INSTRUCTIONS TO FOLLOW
Search the data below for the string "reactions". Extract every line that contains it.

Records drawn from a dataset

⟨

EMBL GEMs Zunongwangia mangrovi DSM 24499: Inorganic Ion Transport and Metabolism
Organism: Zunongwangia mangrovi DSM 24499
24 reactions and 15 genes.
The model file names no subsystems; reactions are grouped by the subsystem or pathway that their identifiers have in BiGG, VMH, KEGG or MetaCyc.

- 2 Aerobactin + Reduced riboflavin → 2 Aerobactin minus Fe3 + 2 Fe2+ + 2 H+ + Riboflavin in the cytosol. Aerobactin reductase, no gene assigned.
- Aerobactin minus Fe3 [cytosol] + H+ [periplasm] → H+ [cytosol] + Aerobactin minus Fe3 [periplasm]. Aerobactin secretion (to periplasm), no gene assigned.
- Arsenate + 2 Reduced glutathione → Arsenite + Oxidized glutathione + H2O in the cytosol. Arsenate reductase (EC 1.20.4.1), encoded by WP_092544456.1.
- Calcium [cytosol] + Sodium [periplasm] ⇌ Sodium [cytosol] + Calcium [periplasm]. Calcium / sodium antiporter (1:1), encoded by WP_092541623.1.
- Cadmium [periplasm] → Cadmium [cytosol]. Cadmium (+2) transport in via permease (no H+), encoded by WP_092539906.1.
- H+ [cytosol] + 2 Chloride [periplasm] → 2 Chloride [cytosol] + H+ [periplasm]. Chloride transport out via proton antiport (2:1) (periplasm), encoded by WP_092540011.1.
- Co2+ [periplasm] → Co2+ [cytosol]. Cobalt transport in via permease (no H+), encoded by WP_092539906.1.
- Cu2+ [periplasm] → Cu2+ [cytosol]. Copper transport in via permease (no H+), encoded by WP_092539906.1.
- ATP [cytosol] + H2O [cytosol] + Fe2+ [periplasm] → ADP [cytosol] + Fe2+ [cytosol] + H+ [cytosol] + Phosphate [cytosol]. Iron (II) transport via ABC system (periplasm), encoded by WP_092540306.1.
- Fe2+ [periplasm] → Fe2+ [cytosol]. Iron (+2) transport in via permease (no H+), encoded by WP_092539906.1.
- ATP [cytosol] + H2O [cytosol] + Fe-enterobactin [periplasm] → ADP [cytosol] + Fe-enterobactin [cytosol] + H+ [cytosol] + Phosphate [cytosol]. Fe-enterobactin transport via ABC system (periplasm) (EC 3.6.3.34), no gene assigned.
- 2 Fe-enterobactin + Reduced riboflavin → 2 Enterochelin + 2 Fe2+ + 2 H+ + Riboflavin in the cytosol. Fe-enterobactin reduction (Fe(III)-unloading), no gene assigned.
- Enterochelin [periplasm] + H+ [periplasm] → H+ [cytosol] + Enterochelin [extracellular space]. Enterochelin transport (secretion periplasm), encoded by WP_092539757.1 or WP_092540274.1.
- ATP [cytosol] + H2O [cytosol] + Magnesium [periplasm] → ADP [cytosol] + H+ [cytosol] + Magnesium [cytosol] + Phosphate [cytosol]. Magnesium (Mg+2) ABC transporter (ubtake, periplasm) (EC 3.6.3.2), encoded by WP_092539553.1 or WP_092540173.1.
- Mn2+ [periplasm] → Mn2+ [cytosol]. Manganese transport in via permease (no H+), encoded by WP_092539906.1.
- Sodium [cytosol] + 2 H+ [periplasm] → 2 H+ [cytosol] + Sodium [periplasm]. Sodium proton antiporter (H:NA is 2) (periplasm), encoded by WP_092541139.1.
- Sodium [cytosol] + H+ [periplasm] → H+ [cytosol] + Sodium [periplasm]. Sodium transport out via proton antiport (cytoplasm to periplasm), encoded by WP_092539801.1 or WP_092542665.1.
- Ammonium [periplasm] ⇌ Ammonium [cytosol]. Ammonia reversible transport (periplasm), encoded by spontaneous.
- Nitrite [cytosol] + Nitrate [periplasm] → Nitrate [cytosol] + Nitrite [periplasm]. Nitrate transport in via nitrite antiport (periplasm), no gene assigned.
- H+ [periplasm] + Sulfate [periplasm] → H+ [cytosol] + Sulfate [cytosol]. Sulfate transport in via proton symport (periplasm to cytoplasm), no gene assigned.
- ATP [cytosol] + H2O [cytosol] + Thiosulfate [periplasm] → ADP [cytosol] + H+ [cytosol] + Phosphate [cytosol] + Thiosulfate [cytosol]. Thiosulfate transport via ABC system (periplasm) (EC 3.6.3.25), no gene assigned.
- Zinc [periplasm] → Zinc [cytosol]. Zinc transport in via permease (no H+), encoded by WP_092539906.1.
- H+ [periplasm] + Potassium [periplasm] → H+ [cytosol] + Potassium [cytosol]. Potassium transport in via proton symport (periplasm), encoded by WP_092543329.1 or (WP_092543327.1 and WP_092543329.1).
- Potassium [cytosol] + H+ [periplasm] → H+ [cytosol] + Potassium [periplasm]. Potassium transport out via proton antiport (periplasm), encoded by WP_092542248.1 or WP_092542665.1.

⟩

EXPECTED ANSWER
24 reactions and 15 genes.
The model file names no subsystems; reactions are grouped by the subsystem or pathway that their identifiers have in BiGG, VMH, KEGG or MetaCyc.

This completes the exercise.